Eksteins has a knack for pinpointing moments in the rise of Modernism that expose the deep social forces that have shaped our world… Our uncertainty about Van Gogh’s work, he paradoxically suggests, is inextricably linked to the rupture of traditional ideology and morality that attracts us to the artist in the first place. Nowhere was the rupture more dramatic than in the final years of the Weimar Republic… With a saturation of cultural reference, Solar Dance conveys the heady atmosphere that made Berlin the first European capital to embrace the transforming potential of art in a secular age. Yet it also created the ideological void that ended in the rise of Hitler.

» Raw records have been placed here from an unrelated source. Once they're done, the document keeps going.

Paper: PMC10117685
Gene lists read by software from the paper's tables and supplementary files (Rummagene). Names were converted to human gene symbols, whatever the organism studied; row order is not kept.

Column: Table1.XLSX-exome_DDR-gene
Caption: Click here for additional data file
Genes (62): ALKBH3, APEX2, APLF, ATM, ATRX, BARD1, BRCA1, BRCA2, BRIP1, CHEK2, DCLRE1A, DCLRE1C, DNA2, ERCC1, ERCC3, ERCC4, ERCC6, EXO1, FANCB, FANCF, FANCI, FANCM, GTF2H1, HERC2, HFM1, HLTF, MLH1, MLH3, MNAT1, MSH2, MSH3, NEIL3, OGG1, PARP3, PER1, PMS1, PMS2, POLD3, POLE, POLE4, POLG, POLI, POLK, POLQ, PRIMPOL, PRKDC, RAD50, RAD51B, RAD51D, RAD54B, RECQL5, REV3L, RIF1, RPA4, SETMAR, SLX4, SMC6, TDG, TOP3A, TP53, TP53BP1, XRCC1

Column: Table1.XLSX-exome_ONC-gene
Caption: Click here for additional data file
Genes (85): ABL1, ACVR1, AFDN, AFF3, ALK, AR, ARAF, ATP1A1, BCL6, BIRC6, BRD3, BRD4, BTK, CACNA1D, CALR, CHST11, CIC, CREBBP, CSF1R, CSF3R, DDR2, DDX6, DNMT1, ESR1, ETV1, ETV5, EZH2, FCRL4, FGFR1, FOXL2, FOXP1, GATA1, GNAS, HIP1, HOXC11, HOXC13, HOXD11, IKBKB, IL7R, IRS4, JAK1, JAK3, KAT6A, KDM6A, KMT2A, KMT2D, MACC1, MALT1, MAML2, MAP3K1, MAP3K13, MECOM, MLLT10, MN1, MTOR, NOTCH1, NPM1, NRAS, NTRK1, NTRK3, PDCD1LG2, PIK3CA, PIK3R2, POLQ, PPP2R1A, PSIP1, RAF1, RAP1GDS1, SALL4, SF3B1, SMO, SND1, SRSF3, TCF3, TET1, TNC, TP53, TP63, TRIM24, TRRAP, UBR5, WAS, XPO1, ZEB1, ZNF521

Column: Table1.XLSX-exome_TSG-gene
Caption: Click here for additional data file
Genes (115): ACVR1B, ACVR2A, AMER1, APC, ARID1A, ARID1B, ARID2, ASXL2, ATM, ATP1A1, ATRX, AXIN2, BARD1, BAZ1A, BRCA1, BRCA2, BRIP1, BTK, BUB1B, CAMTA1, CASP3, CASP9, CBFA2T3, CBFB, CBLB, CCNB1IP1, CCNC, CDH11, CDK12, CDKN2A, CHEK2, CIC, CIITA, CLTC, CLTCL1, CREBBP, DDX3X, DNM2, EIF3E, ELL, EP300, EPS15, ERCC3, ERCC4, ESR1, ETNK1, EZH2, FANCF, FAT1, FAT4, FBXO11, FOXL2, FUS, GATA1, GRIN2A, IRS4, JAK1, KAT6B, KDM5C, KDM6A, KMT2C, KMT2D, KNL1, LZTR1, MAP3K1, MAP3K13, MLH1, MSH2, NCOR2, NF1, NOTCH1, NPM1, NTRK1, PER1, PML, PMS2, POLE, POLG, POLQ, POT1, PPP2R1A, PTCH1, PTEN, PTPN13, PTPRB, PTPRD, RAD51B, RANBP2, ROBO2, RPL10, RPL5, SDHAF2, SETD1B, SETD2, SFRP4, SIRPA, SMAD2, SMARCA4, SPEN, STAG1, TCF3, TET1, TET2, TNFRSF14, TP53, TP63, TPM3, TRIM24, TRIM33, TSC1, TSC2, USP44, ZFHX3, ZMYM3, ZRSR2

Column: Table1.XLSX-upregulated_oncogene-gene
Caption: Click here for additional data file
Genes (81): ABL2, ACKR3, ALK, APOBEC3B, AR, ARAF, BCL11A, BCL2L12, BIRC3, BTK, CARD11, CBLC, CCND1, CCND2, CCND3, CCNE1, CD74, CD79A, CD79B, CDK6, CHD4, CSF3R, CTNNA2, CXCR4, DDB2, DNMT1, ERBB2, ERBB3, ERBB4, ESR1, ETV1, ETV4, ETV5, EZH2, FCGR2B, FGFR3, FOXA1, FOXL2, GLI1, GPC3, HMGA1, HOXC11, HRAS, IDH2, KNSTRN, LCK, LEF1, LMO1, LMO2, MACC1, MAFB, MAP2K2, MAP3K1, MAP3K13, MECOM, MET, MYB, MYCL, NSD2, PDGFB, POLQ, POU5F1, PPP2R1A, PTK6, RAC1, RECQL4, ROS1, RUNX1, SIX1, SIX2, STIL, SYK, TBL1XR1, TEC, TERT, TFEB, TNC, TNFRSF17, TP53, WAS, WT1

Column: Table1.XLSX-downregulted_TSG-gene
Caption: Click here for additional data file
Genes (131): ABI1, AMER1, ARHGEF10L, ARID1A, ARNT, ATM, ATP1A1, AXIN1, AXIN2, B2M, BCL9L, BCOR, BCORL1, BTG1, CASP9, CBFB, CCNB1IP1, CDH11, CDKN1A, CDKN1B, CDKN2C, CHD2, CIC, CLTCL1, CNBP, CNOT3, CREB3L1, CREBBP, CUL3, CYLD, DDX3X, EBF1, EIF3E, ELF4, ELL, EP300, EPAS1, EPS15, ERCC3, FAS, FAT4, FBLN2, FBXO11, FOXL2, FOXO1, FOXO3, FOXO4, FUS, GPC3, ID3, IGF2BP2, IRS4, JAK1, KDM5C, KLF4, KLF6, KMT2D, LATS2, LEPROTL1, LRIG3, MAX, MED12, MSH6, MYH9, NAB2, NCOA4, NCOR2, NDRG1, NFE2L2, NFKB2, NOTCH1, NOTCH2, NPM1, PABPC1, PBRM1, PER1, PHF6, PIK3R1, PML, POLE, POLG, PPARG, PRDM1, PRDM2, PRKAR1A, PTEN, PTK6, PTPN13, PTPRB, PTPRD, PTPRK, QKI, RANBP2, ROBO2, RPL5, RUNX1, RUNX1T1, SBDS, SDHB, SDHD, SETD1B, SFPQ, SFRP4, SIRPA, SMAD3, SMARCB1, SMARCD1, SOCS1, SPEN, SPOP, STAG1, STAT5B, TBX3, TCF3, TENT5C, TGFBR2, TNFAIP3, TNFRSF14, TP53, TRIM24, TSC1, TSC2, VHL, WNK2, WT1, XPC, YWHAE, ZBTB16, ZMYM3, ZNF331, ZNRF3

Column: Table1.XLSX-Most_spliced-Unnamed_1
Caption: Click here for additional data file
Genes (39): ABHD11, ACTN1, ADAM15, ANKRD10, ANKZF1, AUP1, BIN1, C1orf167, CCDC142, CD47, DMKN, EEF1D, EXOC7, FAM228B, FCGRT, IFI27L1, LCN12, LGALS3, LRRC75B, MRPL55, MYL6, NEDD8-MDP1, NNMT, PYM1, RPL37, RPS12, RPS23, RPS24, RPS25, RPS6KB2, SLC50A1, SPAG4, SRP14, SYNE4, TCEA2, TPM1, TSLIG3C, U2AF1L4, WFDC2

Column: Table1.XLSX-Most_spliced-Unnamed_3
Caption: Click here for additional data file
Genes (79): ABHD11, ACAP3, ADGRL2, ANKRD10, ARMCX2, ARPC4-TTLL3, ATXN3, BANF1, BCS1L, CCDC142, CCL4L2, CD22, CDK10, CES4A, CIRBP, CREM, CSAD, CSGALNACT1, DDIT3, DNHD1, DRC12, ECHDC2, EEF1D, ELMOD3, ELOF1, EXD3, FHL2, FLOT1, HDAC6, HMGN1, HPS1, IFT122, INO80E, LUC7L3, MAN2C1, MED15, MPV17, MRPS21, MTX1, MYL6, NDRG2, NLRP1, NME4, NPRL3, NR4A1, OAS1, OFD1, PIGC, POLM, PPOX, PRCD, PTMS, RBM17, RBP1, ROBO3, RPL18, RPL23, RPL29, RPL31, RPL5, RPS19, RPS23, SCFD1, SNCAIP, SPG7, STING1, TAF1C, TCF3, TIMMDC1, TMEM14B, TPT1, TSC2, TUBGCP6, UBA52, UBL5, UCKL1, ULK3, YPEL5, ZNF133

Column: Table1.XLSX-Most_spliced-Unnamed_5
Caption: Click here for additional data file
Genes (70): ABCD4, ABHD12, ACSM1, ACSM3, ACYP2, ADAM15, AK6, AMHR2, ANKMY1, BUD23, CARD19, CCDC24, COA5, CYB5A, ECHDC2, EEF1D, ELOF1, FAM228B, FHL2, GSTP1, HAX1, HDAC10, HEXD, HLA-A, HSD17B6, IFI27L1, LAS1L, LCN12, LGALS3, LST1, LTBP4, MAIP1, MRPL55, MYL6, NMRK1, PDPN, PLA2G5, POLL, POMT1, PPOX, RBP1, RHBG, ROBO3, RPL10A, RPL18, RPL22, RPL3, RPL36A, RPL5, RPL7, RPS24, RPS25, S100A13, SCARB1, SCNN1D, SLC4A3, SLC50A1, SRP14, STAR, STING1, TMEM14B, TMEM91, TPT1, TSEN15, TTLL3, UBA52, VEGFB, VPS28, ZNF133, ZNF7

Column: Table1.XLSX-Most_spliced-Unnamed_7
Caption: Click here for additional data file
Genes (57): ADAM15, ANAPC16, C1orf167, CCDC142, CIB1, CIRBP, COMMD6, DMKN, DRC12, EIF4A2, FAM228B, FASTK, FCGRT, HNRNPA2B1, IFI27L1, IRF3, IZUMO4, KIFC3, LCN12, LETMD1, METTL26, MRNIP, MRPL55, MTMR2, MYL6, MYL6B, NME4, NNMT, RACK1, RNF181, RPAIN, RPL13A, RPL17-C18orf32, RPL18, RPL3, RPL30, RPL36A, RPL5, RPS12, RPS19, RPS20, RPS21, RPS23, RPS24, RPS25, S100A13, SERPINE1, SRSF7, TCEAL9, TM7SF2, TMEM120A, TMEM91, TPM1, TSLIG1, TSTD1, TYRO3, WDR45

Column: Table1.XLSX-Most_spliced-Unnamed_9
Caption: Click here for additional data file
Genes (13): ADAM15, CIRBP, DMKN, DRC12, HNRNPA2B1, LCN12, MYL6, NFATC4, RNF181, RPL32, RPS12, RPS24, UBA52

Column: Table1.XLSX-Most_spliced-Unnamed_11
Caption: Click here for additional data file
Genes (82): AAAS, ACSM3, ADAM15, BCS1L, C1orf167, CCDC17, CD22, CHEK2, CIRBP, DGKZ, DNHD1, ECHDC2, ELOF1, EPB41L1, EXD3, FAM228B, FHL2, FKBP8, FXYD6-FXYD2, GALT, GOLGB1, GOSR2, GSTO2, HDAC10, HEXD, HNRNPA2B1, LCN12, LGALS3, MFSD8, MRPL24, MYL6, MYO15B, N4BP2L2, NAGK, NCOR2, NDUFB2, NNMT, NOL3, NPRL3, NR4A1, PACRGL, PLA2G5, POLL, POMT1, PPOX, RABGGTA, RARRES2, RBP1, RBPMS, RER1, ROBO3, RPL12, RPL13A, RPL17-C18orf32, RPL18, RPL21, RPL30, RPL41, RPL5, RPS23, RPS28, RPS3, RPS3A, RPS4X, RPS8, SAT2, SERPINE1, SNRPN, SPAG4, SPTAN1, STING1, SYTL4, TAF15, TAFAZZIN, TAGLN, TMEM14B, TMEM8B, TMEM91, TSLIG3C, TYRO3, UBA52, ULK3

Column: Table1.XLSX-Most_spliced-Unnamed_13
Caption: Click here for additional data file
Genes (39): ACD, ADAM15, ANAPC16, CARD19, CCDC74A, CIRBP, DCXR, DMKN, FCGRT, GALT, HNRNPA2B1, IFI27L1, LCN12, LTBP4, METTL26, MFF, MYL6, NDRG2, NDUFB1, NFATC4, PHYHD1, PLA2G5, PREB, RACK1, RBP1, RHBG, RPL11, RPL21, RPL3, RPS12, RPS19, RPS24, RPS25, RPS5, SAT2, SMTN, TMEM91, TPM1, UBA52

Column: Table1.XLSX-ovca_splice_events-gene
Caption: Click here for additional data file
Genes (7): ADAM15, FAS, IRF1, MUTYH, POLL, STAT1, UNG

Van Gogh was celebrated as a solitary genius whose paintings rebelled ‘against the formalism of the establishment’ and made ‘the untamed decorative’; but the potential for fakery in his messy oeuvre, and for embellishment of his biography, risked introducing just the kind of ‘fantasy world of myth and mastery’ that drew people to National Socialism—a process Eksteins recounts in the final part of the book.
-- Hugh Eakin Wall Street Journal
Modris Eksteins’s Solar Dance: Van Gogh, Forgery, and the Eclipse of Certainty tells the story of Wacker’s deception and discovery, and of a cultural milieu eager to be taken in. He provides, in the early section, a lively but brief retelling of the familiar story of Van Gogh’s tumultuous life and 1890 death. There follows a broad reconstruction of the artistic and cultural scene of Weimar-era Berlin—active, morally unmoored, gay, ripe for Nazi condemnation and takeover—and a loose but persistent argument that this period with its clash of values was the inflection point between the philosophical certainty of the 19th century and the doubt of the present… Eksteins’s book does a fine job of chronicling the era’s aesthetic confusion.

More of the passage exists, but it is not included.